DATA PROVIDED section start

# Cutin, suberine and wax biosynthesis - Setaria viridis (green foxtail)
KEGG pathway svs00073
Organism: Setaria viridis (green foxtail) (Eukaryotes > Plants > Monocots > Grass family)
Class: Metabolism > Lipid metabolism

## Reactions
- Long-chain aldehyde => Alkane. Long-chain aldehyde <=> Alkane + CO (R09466, EC 4.1.99.5). Catalysed by aldehyde decarbonylase: 117841046, 117848300, 117863027, 117863265.
- Long-chain acyl-CoA + Primary alcohol => Wax ester. Long-chain acyl-CoA + Long-chain alcohol <=> CoA + Wax ester (R13459, EC 2.3.1.75). Catalysed by long-chain-alcohol O-fatty-acyltransferase: 117844801, 117865386, 117865746.
- Hexadecanoic acid => 16-Hydroxypalmitate. Hexadecanoic acid + [Reduced NADPH---hemoprotein reductase] + Oxygen <=> 16-Hydroxypalmitate + [Oxidized NADPH---hemoprotein reductase] + H2O (R09451, EC 1.14.14.80, 1.14.-.-). Catalysed by fatty acid omega-hydroxylase: 117835569, 117862540; long-chain fatty acid omega-monooxygenase: 117836208.
- Feruloyl-CoA + 16-Hydroxypalmitate => 16-Feruloyloxypalmitate. Feruloyl-CoA + 16-Hydroxypalmitate <=> CoA + 16-Feruloyloxypalmitate (R09106, EC 2.3.1.188). Catalysed by omega-hydroxypalmitate O-feruloyl transferase: 117833829, 117840361, 117857117.
- 16-Hydroxypalmitate <=> 16-Oxopalmitate (R09448, EC 1.1.-.-). Catalysed by fatty acid omega-hydroxy dehydrogenase: 117843745, 117860684.
- 16-Hydroxypalmitate => 10,16-Dihydroxyhexadecanoic acid. 16-Hydroxypalmitate + NADPH + Oxygen + H+ <=> 10,16-Dihydroxyhexadecanoic acid + NADP+ + H2O (R09460, EC 1.14.-.-). Catalysed by cytochrome P450 family 77 subfamily A: 117853298, 117862709.
- (9Z)-Octadecenoic acid => 18-Hydroxyoleate. (9Z)-Octadecenoic acid + [Reduced NADPH---hemoprotein reductase] + Oxygen <=> 18-Hydroxyoleate + [Oxidized NADPH---hemoprotein reductase] + H2O (R09452, EC 1.14.14.80). Catalysed by long-chain fatty acid omega-monooxygenase: 117855637; long-chain fatty acid omega-monooxygenase: 117836208.
- 18-Hydroxyoleate <=> 18-Oxooleate (R09455, EC 1.1.-.-). Catalysed by fatty acid omega-hydroxy dehydrogenase: 117843745, 117860684.
- 18-Hydroxyoleate => 9,10-Epoxy-18-hydroxystearate. 18-Hydroxyoleate + Lipid hydroperoxide <=> 9,10-Epoxy-18-hydroxystearate + Alcohol (R09463, EC 1.11.2.3). Catalysed by peroxygenase: 117837123, 117839270, 117845182, 117851420, 117851468, 117851718, 117851782, 117865767.
- Docosanoic acid => 22-Hydroxydocosanoate. Docosanoic acid + NADPH + Oxygen + H+ <=> 22-Hydroxydocosanoate + NADP+ + H2O (R09454, EC 1.14.-.-). Catalysed by fatty acid omega-hydroxylase: 117839372.
- 22-Hydroxydocosanoate <=> 22-Oxodocosanoate (R09456, EC 1.1.-.-). Catalysed by fatty acid omega-hydroxy dehydrogenase: 117843745, 117860684.
- (9Z)-Octadecenoic acid => 9,10-Epoxystearate. (9Z)-Octadecenoic acid + Lipid hydroperoxide <=> 9,10-Epoxystearate + Alcohol (R09462, EC 1.11.2.3). Catalysed by peroxygenase: 117837123, 117839270, 117845182, 117851420, 117851468, 117851718, 117851782, 117865767.
- Long-chain acyl-CoA <=> Wax ester (R09474, EC 2.3.1.20). Catalysed by diacylglycerol/phytol O-acyltransferase: 117844577, 117858083.
- Long-chain acyl-CoA => Long-chain alcohol. Long-chain acyl-CoA + 2 NADPH + 2 H+ <=> Long-chain alcohol + 2 NADP+ + CoA (R10104, EC 1.2.1.84). Catalysed by alcohol-forming fatty acyl-CoA reductase: 117837628, 117842292, 117842863, 117846072, 117846629, 117860096, 117860546, 117860547, 117861488.

## Compounds on the map
Hexadecanoic acid; Long-chain alcohol; Feruloyl-CoA; Long-chain aldehyde; (9Z)-Octadecenoic acid; Alkane; Ketone; Secondary alcohol; Wax ester; Long-chain acyl-CoA; Docosanoic acid; 10,16-Dihydroxyhexadecanoic acid; 16-Feruloyloxypalmitate; 16-Hydroxypalmitate; 9,10-Epoxystearate; 16-Oxopalmitate; Hexadecanedioate; 18-Hydroxyoleate; 18-Oxooleate; Octadec-9-ene-1,18-dioic-acid; 9,10-Epoxy-18-hydroxystearate; 9,10,18-Trihydroxystearate; 9,10-Dihydroxystearate; 22-Hydroxydocosanoate; 22-Oxodocosanoate; Docosanedioate; Diketone

## Related pathways
- Fatty acid elongation; Phenylpropanoid biosynthesis; Biosynthesis of unsaturated fatty acids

DATA PROVIDED section end

__WHAT IS BEING ASKED__: Look through the data above and return exactly the lines from the one that contains "- Feruloyl-CoA +" to the one that contains "- 16-Hydroxypalmitate <=>", inclusive, with nothing else.

__RESPONSE TO THE TASK__:
- Feruloyl-CoA + 16-Hydroxypalmitate => 16-Feruloyloxypalmitate. Feruloyl-CoA + 16-Hydroxypalmitate <=> CoA + 16-Feruloyloxypalmitate (R09106, EC 2.3.1.188). Catalysed by omega-hydroxypalmitate O-feruloyl transferase: 117833829, 117840361, 117857117.
- 16-Hydroxypalmitate <=> 16-Oxopalmitate (R09448, EC 1.1.-.-). Catalysed by fatty acid omega-hydroxy dehydrogenase: 117843745, 117860684.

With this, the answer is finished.